Column: medi-104-e45473-s001.xlsx-Supplementary_file_2-Gene_symbol
Genes (1277): TSC22D1 KLRB1 ABCC4 CXADR SLC1A1 ALOX5 DAPP1 CNR1 RHOH TACC3 PPL TRAPPC14 CD4 DNAH9 REST RHOBTB1 REV3L KLF9 PCOLCE2 SH2D1A IER2 SOX9 HBEGF NCF4 SNAI1 IGH NAALAD2 GRAMD2B TNS3 SSR4 RND1 COL1A2 SEMA3G GABARAPL1 MATK PCLAF LGMN TGFB2 TRIM22 FBP1 ABCC10 MT1F BMP4 KNTC1 NCKAP1L DCK MAP3K8 SRF NOC4L DAAM2 CCR2 GNPTAB XPNPEP2 SPAST MARCO SPMAP2 CXCL5 CD79A TMX4 PHLPP1 CCNG2 PCSK7 CRLF3 ARAP2 CEBPZ ARMCX1 LAMA2 FOS DDR2 AHNAK PML ZBTB7A CXCL9 SPINT2 FCGR2B ARPC1B CD72 GPRC5A SMPDL3A ZBED2 CTSS TCF7L2 GSAP CLEC10A CD27 IL1B NUP42 PLXNC1 JADE2 FOSB IL2RG CXCL10 ZNF423 CKAP2 JMJD4 JPT1 CCDC59 SORT1 THY1 FOLR2 GMFG JUND DOCK2 NUP43 CXCL11 HLA-DRB1 TMEM135 FOSL2 CXCL12 STK10 SGCD DNAJB1 DPEP2 ZFP36 TMEM51 P2RY6 MYH11 CIITA WASF3 SAMSN1 NKG7 VASH1 ZBTB1 APOBEC3B ICA1 VNN2 SERPINA1 LILRB1 TRIM14 SGPL1 DEF6 IGFBP6 CCDC88A PTPRG SCAF4 LAT SLC25A37 OLFM1 MAT2A TIMP1 BTK GPR65 LPXN GGT5 NXPE3 BHLHE40 SEL1L3 DPP3 GZMA DEPP1 KIF4A ADM PRF1 CTH TOB1 PLA2G2E STC1 STAT1 PHKA1 BTG2 PKIA TOX ITGA4 LAMA4 SLC2A6 GPR137B RRP12 CFH HCK LY86 MT1M PDE4D TNFRSF25 MRS2 GEMIN4 BUB1 SLC25A4 GIMAP6 SCD FYB1 ZFAND5 CSK PLCB4 TYMS NCF1 TRHDE AASS LEF1 VEGFC WNT11 EMP3 GPR171 PLA2G7 PPFIA2 PXDC1 PMAIP1 CCL25 BRCA1 CHRDL1 USP12 PSMB8 SORL1 IRS2 XCL1 JCHAIN SYK CELSR1 DOK2 HLA-DPA1 LRRC15 ABCC3 PDCD1LG2 DENND2D HPSE SYNGR1 GPC5 EPHB3 DNAJB12 HS3ST2 NR4A3 NBN PLA2G2D MC3R LGR4 DOCK10 MICAL2 ADH1B IGK HIF3A CALML4 ATP2C1 ZAP70 LPAR2 BAZ1B RPS4Y1 HSPB2 SIK1 PRDM1 HAS1 EXOSC2 FCMR BMAL1 ALPL NFIL3 IER5 CKS2 SLC2A3 TEFM RND3 CORO2B MS4A1 COL5A2 SNX10 PNRC1 PER2 ATM MSX2 DDIT4 EGR1 CD74 MXRA5 PF4V1 EPHB2 MX2 CA2 KIF11 DPYSL3 CORO7 PLS1 FBLN2 ELL2 CDC42EP4 RESF1 CDKN1A MAST1 DLC1 ENOSF1 SOCS3 MREG ADAP2 USP19 TTLL1 PPP4R4 TBC1D9 PCDH1 TAPBPL ETS2 ARHGEF18 MAPK7 PARP12 BANK1 EFNB2 NUP62 VAV1 ERAP1 MAP4K1 SMARCAL1 GZMK ATP6V0E2 HOXB6 POU2AF1 DAZL ADIRF LIF GSN PIM2 NPL GNLY CYTIP LSM12 SLC39A8 DOK3 CCN1 EIF1 PRDX4 NAV2 CD7 CD180 RASGRP3 PPCDC TMEM100 TNFRSF10B RTP4 OVGP1 ARC WNT5B LILRB3 COL1A1 SLC15A3 NAGK P2RX5 FCGR3B SEMA4C MAN1A1 ADIPOQ GYPB GTSE1 TUSC2 PILRA LEP TNFRSF10D TBC1D31 TIMP4 HS3ST3A1 PPARG LAD1 MELK SPSB1 NUP210 FOXC1 RPGR FCER1A RRAD LDLRAD4 IL21R LY75 RPS21 PNMT CRYBA4 ITGB7 LAMP3 SERPINA5 DIMT1 TBX3 DDX21 KYNU PLIN1 GRB10 ING1 AIM2 TLR1 CASP1 CCL18 NCOR2 BCR PIK3CD EGFR PAX5 MCHR1 CCR7 CCNB1IP1 ARPC5 LPL CHST7 ICAM3 LBR SMCO4 FKBP11 DCAF1 LZTS1 KCNK3 RYR2 SEL1L HK3 PTPN6 CDCP1 ADCY7 CCNE1 BIN2 TNFSF11 CD300A IRF4 PITX1 IRAG2 ANG SOCS2 LMOD1 CD3D CYFIP2 YTHDC1 MT1G KCNN3 IKZF1 COL3A1 NTRK3 SP140 GGA2 PPP1R15A PLPP3 CD33 CNN1 CCDC170 H1-10 DIO3 RALGPS2 PGAP6 AOX1 CYRIB SAP30 GOLM1 PCDH12 PASK IL10RA SLC39A14 FADD FN1 ACACB TFEC BHMT2 CCNL1 PVRIG CLDN11 PLBD1 LCP1 CP SYNGR2 HLA-DRA LTB NPR1 LIME1 PBK PLIN2 USH1C SDC4 CCR5 CD52 FZD10 DNAJC12 RASSF4 COL5A1 KCNH6 RASSF2 GULP1 AQP9 PSMD11 AURKA SORBS1 FUT7 TIPARP RBM47 CCL13 SPRY1 CASP8 PLGRKT SMAD3 CLEC7A ZBTB16 DENND1B UAP1 ST14 PLN FOXC2 SELPLG PSTPIP1 SPATA2 IL32 LY9 PTN HIRIP3 CRLF1 SLC31A2 LPAR1 MCM5 SLC19A2 APOL2 IL5RA GADD45A SLC35F5 TNFSF10 CD48 CCR1 OXLD1 P2RY13 STK24 ABHD3 CKLF MDK TAF1C C6 HMMR ACKR3 IDO1 TMEM176B CSF2RA ZBTB14 PTGS2 NPY1R NOD2 CYBA TRIM33 TSPYL2 SORBS3 CDC20 CXCL13 IFI27 ABCF2 S100A8 GEM CD19 KCNJ6 C1orf21 CENPM ISG20 ANGPTL7 SFRP1 PPARGC1A SYNJ2 GPX3 H2AJ CHKA SIGLEC15 CITED2 MID1IP1 HNMT FFAR2 PIK3CG SMAD7 DNAJC10 SKAP2 ZNF107 KCNAB1 KANSL1L ADH1A GALNT3 SLC15A2 FEM1B MZF1 C2 LIPE CYTH4 ZFPM2 ZEB1 PRG2 ITGA7 BDKRB2 RPS6KA1 MTSS1 ASPM PELI1 PLCH2 LST1 NR4A2 TRAT1 ABLIM1 LRRC17 PC LINS1 IQGAP2 XAF1 ZKSCAN4 SDC3 S100A9 CSF1R SSX2IP TEX13A SEC23B DUSP4 PLEK OTULINL ACADL MRPS11 PRSS23 CD6 SPP1 HLA-DPB1 CDK5 BTN3A1 PNOC MAD2L1 LYZ TENT5C ADAMDEC1 LDLR MARCKS NAMPT TNFRSF17 PCK1 MAGI2 CDK1 TMEM158 TGFBR3 PSMB9 PLPPR4 CHN1 SERPINA3 RAD51AP1 TYROBP PIK3R1 GHR ZNF574 WAS GZMH APOBEC3G AXL FGFR1 DTL BMP1 LAP3 CBLB PIGA DUSP5 ATXN1 CDKAL1 PTPRC BATF YAP1 TAPBP SLC46A3 CTSH IFNAR2 VAMP8 ADAM12 MRPL35 PPP2R5C LHCGR ZFP36L2 ARHGAP45 RHOB NID2 DDX24 TREM2 SPPL2B APLNR OAS1 CLN6 ADA2 TF CD3E TRIB2 KCNMA1 SEMA4A KLF4 EVI2B ITGAL IER3 CCN5 TMOD1 CBR1 NR4A1 SRSF7 ZNF671 VEGFA IL27RA FOXO1 GZMB SLC16A7 LOXL2 VOPP1 SCN9A ADGRG2 HLA-G CYBB LXN BTN2A2 RGS16 WNT5A ZCCHC14 LILRA6 DPP4 MLIP AKR1B10 PHF1 TBL1X APOB CAPG FSTL3 ARRB2 CD200 PBXIP1 HLA-DQB2 ADISSP TPPP3 PIM1 ENTPD1 CRY2 PSMB10 DUSP1 TSPAN1 OSBPL3 TNS2 HNRNPA1 MNAT1 NEDD9 PEX5 LILRB4 ASPN IFIH1 ITGAM SVEP1 CXCR3 ITK PCDHB6 ID2 NREP MKI67 OLFML2B H1-0 ENPP1 PTTG1 SLC29A3 RBPMS CEBPD NLRP3 NFKBIA ARG2 NFE2L3 UBN1 GBP1 MICB SSRP1 GIMAP4 MMP3 RAN BICD2 LY96 P2RY2 CPVL C1orf54 STXBP2 RADX DOCK4 CBS NTRK2 CDH19 ZNF74 ACP2 BIRC3 TMEM127 APOLD1 RMI1 SLAMF7 CORO1A CHRM3 AGA MS4A6A EFHD1 RNASE4 GPR20 RAD17 GALNT6 FMO1 TPD52L1 MTMR2 MAB21L2 TFPI TOP2A MAU2 PLEKHO1 NUSAP1 NID1 PLAC8 ID4 GNG7 TNFSF15 ATP1A2 TAGLN2 TDO2 ATOX1 MACROD1 ME1 C1QA RECK BCL2L11 TK1 DMXL2 CTSC EDNRB CCR6 MPPE1 MEF2C TRA2B CD3G PIGV RETREG1 CXCR4 CX3CR1 BTN3A3 ORAI2 MMP13 HLA-DOA FAXDC2 TMEM47 MSL3 BMP2K LY6E SEMA4D PTPN7 RASGRP2 ADH1C AREG PRKCB MKNK2 BAX CYLD LAT2 MARCKSL1 ENC1 TIA1 GUCY1B1 CXCR6 RBMS3 RCBTB1 CD28 CD86 RAD51 FHL5 SAV1 HLA-DMB SH2D3A CD58 KMO NPR2 BZW1 DPT MSR1 CDO1 MAFF MAP1B NAIP ADCY2 BTG3 TLN2 EIF1AY FNDC4 ASTE1 ITGAX SRD5A1 RASGRP1 PDLIM3 IFRD1 LCP2 ROR2 TNFSF9 IL7 C7 HOXC10 BRWD1 TPX2 MZB1 MECOM ENPP4 TBX2 JUNB HNRNPM NPRL2 SCML1 LPP CAMSAP2 ADAMTS5 ATP9A GJA4 ADAMTS1 IL18 TMEM8B KIF20A FAH EVI2A CADM4 EPOR ABTB2 SPAG4 TENM4 APOD FRMD4B PDE1C RERGL CCL5 CDH11 PTEN SEMA3E GCA QPCT GGH CYP4B1 SLCO4A1 HLA-DOB FADS3 CASKIN2 WASL SELL FCGR2C CSRP2 ABHD5 PRKCQ NCF2 SOX4 SLC6A8 CFP MACROH2A2 MCM10 FASN ARHGAP4 TFAP2A ST8SIA1 IDH2 TLR7 ELF4 SPTBN1 PER3 AIF1 SPIDR TOM1L1 ZFP36L1 RRM2 VDR EAF2 NCR3 MTHFD2 CD84 MTHFR OSR2 MMP9 PHTF2 WWC1 ISG15 ASMT FMO2 STXBP6 CAMK1D LYL1 SPOCK2 NMI TOX3 SLC36A1 MT1E NCAPG CEMIP MMP1 SIX3 HLA-DQB1 FMNL1 ADAM28 UCP2 RAP2B NDNF CRTAM PPP2R1B BNIP3 TENM1 BMP5 FZD2 SLAMF1 FAP KLF2 CENPF CRYAB DCXR TCEAL2 AR BCL11A STON1 LAX1 RNASET2 CRIP1 PDE6D P2RX7 ARHGDIB TCL1A ZNF230 PID1 FCGR2A KLRD1 NOVA1 PCDHB12 SIGLEC1 AKR1C1 KCNE4 RABGAP1L AOC3 SHTN1 ABCA8 DTNB SLAMF8 SECTM1 APOBEC3F SYNE1 DYNC2I1 LRCH4 DFFB CX3CL1 CLCN3 BCL6 PTX3 RTN1 RELA GASK1B DHRS9 TTC9 TSPAN13 OLFM4 KCNQ1 PARD3 JUN MR1 SERPINB10 ZMYM2 CD244 ARHGAP25 H2BC3 KLHL22 KCNJ5 RAC2 TRAF3IP2 PLXNA1 ZNF331 BCL11B NRCAM ZNF652 ME2 PPP1R16B CSF2RB ITM2C SLPI MYC PLCG2 DDX60 LMO4 HEATR3 TEX2 CLEC4A SRPX ECT2 ACSM5 BCL2A1 BCLAF1 NEUROG3 LAPTM5 EHBP1 FKBP5 PLXNB2 SIGLEC7 GPR25 FOXO3 MT1X HMGB2 EMX2 KCNN4 CLDN7 ST3GAL6 CD247 BTN3A2 SLC37A4 CLDN5 NPC1 PAK5 APOL1 LGALSL KLHL26 LCK ADGRE2 SPOCK1 DYRK3 PYCARD HES1 EREG NRG2 MAPRE3 SASH1 IL1RN FPR3 PTPRO THEMIS2 MYBL1 FGF2 DCLRE1A FOSL1 LTBP4 OLFML1 UBE4B MAP3K12 GFRA2 SHCBP1 NLGN4X IL7R MNDA RAMP2 GLRX NDC80 CEP55 FCN1 CD14 HBE1 NRGN TSKU CR1 ST6GAL1 LGALS2 NR1H3 TPD52 BAG3 EXOC2 PCDH9 ITGB2 SKP2 SPATA6L GPRASP1 ACOT7 CST7 SNED1 KLHL29 MLF1 PDE4B KCNAB3 ELANE NLGN1 ZNF710 FAM107A TEAD3 KLF5 NOL3 MAOA UBE2L6 CXCL8 MT1H IL15 PGAP1 CD2 ZFHX3 CLSTN2 DST CNPY3 ATP2A3 SLC3A2 AOC2 SDC1 DLGAP5 ACAP1 DOCK9 GDF15 DOCK6 LGR5 IRF8 SLC12A8 DDX3Y GADD45B VAV3 CD8A SLC6A3 RUNX3 PHGDH ACP5 MMP24 JAK2 ADRA2A RIGI MAN2B1 TGIF1 SLC38A12 DCT FABP4 TM4SF1 RGCC MYOC MYO1F AOAH GPSM3 NPAS2 HLA-DMA TRIM29 BCL7A SPRY2 YIPF2 CD53 ABCA5 CEP72 TLR8 KLF6 CCDC102B MAPK8 PNPLA2 EIF5 GATA3 PRKX VAC14 CXCL6 ST8SIA4 CD38 RGS2 NDRG2 ENG MOCS1 TAGLN CDC14A SHOX2 STK3 CD37 LAIR1 INHBB GAP43 YME1L1 CCL24 RNASEL SLC7A7 IL1R1 LMO3 TRAF3IP3 SIT1 PDK4 PHLDA1 GMIP BIN1 EBF2 SAC3D1 FGR LAMA3 OLR1 PDLIM7 CFD GEMIN6 ASS1 KLHL21 IL2RA HSD11B1 LYVE1 LRRC1 RHOBTB3 SPI1 SH3BP2 IRAK3 RMND5A IGLL1 ARID5B CD300C AGTR1 OPRL1 ACKR1 PTPRCAP PLAAT4 DUOX2 CXCL2 IFIT1 TOP6BL GPD1 LILRB2 COTL1 MTUS1 ATF3 LOXL1 BLNK GPHN IL33R ZNF395 NUDT1 BAIAP2 IGLL5 CIDEC CAMTA1

Column: medi-104-e45473-s001.xlsx-Supplementary_file_3-Gene_symbol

TASK INSTRUCTIONS: Each line that includes "medi" counts once; state how many such lines the listing has, with no other words.

TASK SOLUTION: 2